# Tyrosine metabolism - Vitis vinifera (wine grape)
KEGG pathway vvi00350
Organism: Vitis vinifera (wine grape) (Eukaryotes > Plants > Eudicots > Grape family)
Class: Metabolism > Amino acid metabolism

## Tyrosine degradation, tyrosine => homogentisate (module M00044, complete in this genome)
(1) L-Tyrosine <=> 3-(4-Hydroxyphenyl)pyruvate. L-Tyrosine + 2-Oxoglutarate <=> 3-(4-Hydroxyphenyl)pyruvate + L-Glutamate (R00734, EC 2.6.1.1, 2.6.1.5, 2.6.1.9). Catalysed by aspartate aminotransferase, chloroplastic: 100242364; tyrosine aminotransferase: 100241782, 100242005, 100253895, 100259032; histidinol-phosphate aminotransferase: 100241697, 100255576; aspartate aminotransferase, cytoplasmic: 100256163, 100268005; aspartate aminotransferase, mitochondrial: 100243028, 100254127; bifunctional aspartate aminotransferase and glutamate/aspartate-prephenate aminotransferase: 100245826, 104882479.
(2) 3-(4-Hydroxyphenyl)pyruvate => Homogentisate. 3-(4-Hydroxyphenyl)pyruvate + Oxygen <=> Homogentisate + CO2 (R02521, EC 1.13.11.27). Catalysed by 4-hydroxyphenylpyruvate dioxygenase: 100248785.
(3) Homogentisate => 4-Maleylacetoacetate. Homogentisate + Oxygen <=> 4-Maleylacetoacetate (R02519, EC 1.13.11.5). Catalysed by homogentisate 1,2-dioxygenase: 100264043.
(4) 4-Maleylacetoacetate <=> 4-Fumarylacetoacetate (R03181, EC 5.2.1.2). Catalysed by maleylacetoacetate isomerase: 100252270, 100257402, 100260848, 100265722.
(5) 4-Fumarylacetoacetate => Acetoacetate + Fumarate. Acetoacetate + Fumarate <=> 4-Fumarylacetoacetate + H2O (R01364, EC 3.7.1.2). Catalysed by fumarylacetoacetase: 100853623.

## Further reactions
* 3,4-Dihydroxy-L-phenylalanine => Dopamine. 3,4-Dihydroxy-L-phenylalanine <=> Dopamine + CO2 (R02080, EC 4.1.1.28). Catalysed by aromatic-L-amino-acid/L-tryptophan decarboxylase: 100240846, 100251450, 100254909, 100263224, 100266935.
* L-Tyrosine => 3,4-Dihydroxy-L-phenylalanine. Oxygen + 2 L-Tyrosine <=> 2 3,4-Dihydroxy-L-phenylalanine (R00031, EC 1.10.3.1). Catalysed by polyphenol oxidase: PPO (100233086), 100256583, 100257152, 100266870.
* 3,4-Dihydroxy-L-phenylalanine => Dopaquinone. Oxygen + 2 3,4-Dihydroxy-L-phenylalanine <=> 2 Dopaquinone + 2 H2O (R00045, EC 1.10.3.1). Catalysed by polyphenol oxidase: PPO, 100256583, 100257152, 100266870.
* L-Tyrosine => Tyramine. L-Tyrosine <=> Tyramine + CO2 (R00736, EC 4.1.1.28). Catalysed by aromatic-L-amino-acid/L-tryptophan decarboxylase: 100240846, 100251450, 100254909, 100263224, 100266935.
* Tyramine => 4-Hydroxyphenylacetaldehyde. Tyramine + H2O + Oxygen <=> 4-Hydroxyphenylacetaldehyde + Ammonia + Hydrogen peroxide (R02382, EC 1.4.3.21). Catalysed by primary-amine oxidase: 100244323, 100249520, 100251211, 100259696, 100259834, 100267280, 100853400, 104879502.
* 3-Fumarylpyruvate => Pyruvate + Fumarate. 3-Fumarylpyruvate + H2O <=> Fumarate + Pyruvate (R01085, EC 3.7.1.5). Catalysed by acylpyruvate hydrolase: 100251672.
* L-Tyrosine => Dopaquinone. 3,4-Dihydroxy-L-phenylalanine + L-Tyrosine + Oxygen <=> Dopaquinone + 3,4-Dihydroxy-L-phenylalanine + H2O (R02078, EC 1.10.3.1). Catalysed by polyphenol oxidase: PPO, 100256583, 100257152, 100266870.
* 3-(4-Hydroxyphenyl)pyruvate <=> 2-Hydroxy-3-(4-hydroxyphenyl)propenoate (R03342, EC 5.3.2.1). Catalysed by phenylpyruvate tautomerase: 100251764, 100256897, 100266836.
* Dopamine => 3,4-Dihydroxyphenylacetaldehyde. Dopamine + H2O + Oxygen <=> 3,4-Dihydroxyphenylacetaldehyde + Ammonia + Hydrogen peroxide (R04300, EC 1.4.3.21). Catalysed by primary-amine oxidase: 100244323, 100249520, 100251211, 100259696, 100259834, 100267280, 100853400, 104879502.
* 3,4-Dihydroxyphenylethyleneglycol <=> 3,4-Dihydroxymandelaldehyde. 3,4-Dihydroxyphenylethyleneglycol + NAD+ <=> 3,4-Dihydroxymandelaldehyde + NADH + H+ (R04880, EC 1.1.1.1). Catalysed by alcohol dehydrogenase: ADH1 (100232853), ADH2 (100232854), ADH3 (100233102), 100254635, 100256495; S-(hydroxymethyl)glutathione dehydrogenase / alcohol dehydrogenase: 100245520, 100250105, 100258412, 100259248, 100264420.

## Compounds on the map
Pyruvate; Succinate; L-Tyrosine; Fumarate; Phenol; Acetoacetate; Succinate semialdehyde; 3,4-Dihydroxy-L-phenylalanine; Tyramine; Hydroquinone; Homogentisate; L-Noradrenaline; 2,5-Dihydroxybenzoate; 4-Hydroxyphenylacetate; L-Adrenaline; Dopaquinone; 4-Maleylacetoacetate; 3,5-Diiodo-L-tyrosine; 4-Fumarylacetoacetate; 3,4-Dihydroxyphenylacetate; 3-(4-Hydroxyphenyl)pyruvate; 3-(3,4-Dihydroxyphenyl)lactate; L-Dopachrome; Thyroxine; Rosmarinate; Maleylpyruvate; N-Methyltyramine; Triiodothyronine; 3-Fumarylpyruvate; 3-Iodo-L-tyrosine; 2-Oxohept-3-enedioate; 4-Chlorophenylacetate; 3-(4-Hydroxyphenyl)lactate; Dopamine; 4-Hydroxyphenylacetaldehyde; 3,4-Dihydroxyphenylacetaldehyde; 3-(3,4-Dihydroxyphenyl)pyruvate; 5-Carboxy-2-oxohept-3-enedioate; 5,6-Dihydroxyindole-2-carboxylate; 5-Carboxymethyl-2-hydroxymuconate; 3-Amino-3-(4-hydroxyphenyl)propanoate; 2-Hydroxy-5-carboxymethylmuconate semialdehyde; 4-(L-Alanin-3-yl)-2-hydroxy-cis,cis-muconate 6-semialdehyde; 5-(L-Alanin-3-yl)-2-hydroxy-cis,cis-muconate 6-semialdehyde; 4-Hydroxyphenylacetyl-CoA; 2-Hydroxy-3-(4-hydroxyphenyl)propenoate; 3,4-Dihydroxyphenylethyleneglycol; 3,4-Dihydroxymandelaldehyde; 5,6-Dihydroxyindole; Indole-5,6-quinone; 3,4-Dihydroxymandelate; 3-Methoxy-4-hydroxyphenylacetaldehyde; Homovanillate; 3-Methoxy-4-hydroxyphenylglycolaldehyde; 3-Methoxy-4-hydroxymandelate; Gentisate aldehyde; 3-Methoxytyramine; L-Metanephrine; L-Normetanephrine; 3-Hydroxyphenylacetate; 3-Methoxy-4-hydroxyphenylethyleneglycol; 4-Hydroxyphenylacetylglutamic acid; p-Hydroxyphenylacetylglycine; 2-Hydroxyhepta-2,4-dienedioate; 2-Carboxy-2,3-dihydro-5,6-dihydroxyindole; 4-Hydroxyphenylethanol; Salidroside; Stizolobate; Stizolobinate; Hordenine; 2,4-Dihydroxyhept-2-enedioate; 3,4-Dihydroxyphenylpropanoate; Cysteinyldopa; Phaeomelanin; Eumelanin; 5,6-Indolequinone-2-carboxylic acid

## Modules complete in this genome
* Tyrosine degradation, tyrosine => homogentisate (M00044)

□ □ □ □ □ □ □

» What is required
Give back, word for word, only the lines above from the line holding "3,4-Dihydroxy-L-phenylalanine => Dopaquinone." to the line holding "L-Tyrosine => Tyramine.", both included.

» Answer space
* 3,4-Dihydroxy-L-phenylalanine => Dopaquinone. Oxygen + 2 3,4-Dihydroxy-L-phenylalanine <=> 2 Dopaquinone + 2 H2O (R00045, EC 1.10.3.1). Catalysed by polyphenol oxidase: PPO, 100256583, 100257152, 100266870.
* L-Tyrosine => Tyramine. L-Tyrosine <=> Tyramine + CO2 (R00736, EC 4.1.1.28). Catalysed by aromatic-L-amino-acid/L-tryptophan decarboxylase: 100240846, 100251450, 100254909, 100263224, 100266935.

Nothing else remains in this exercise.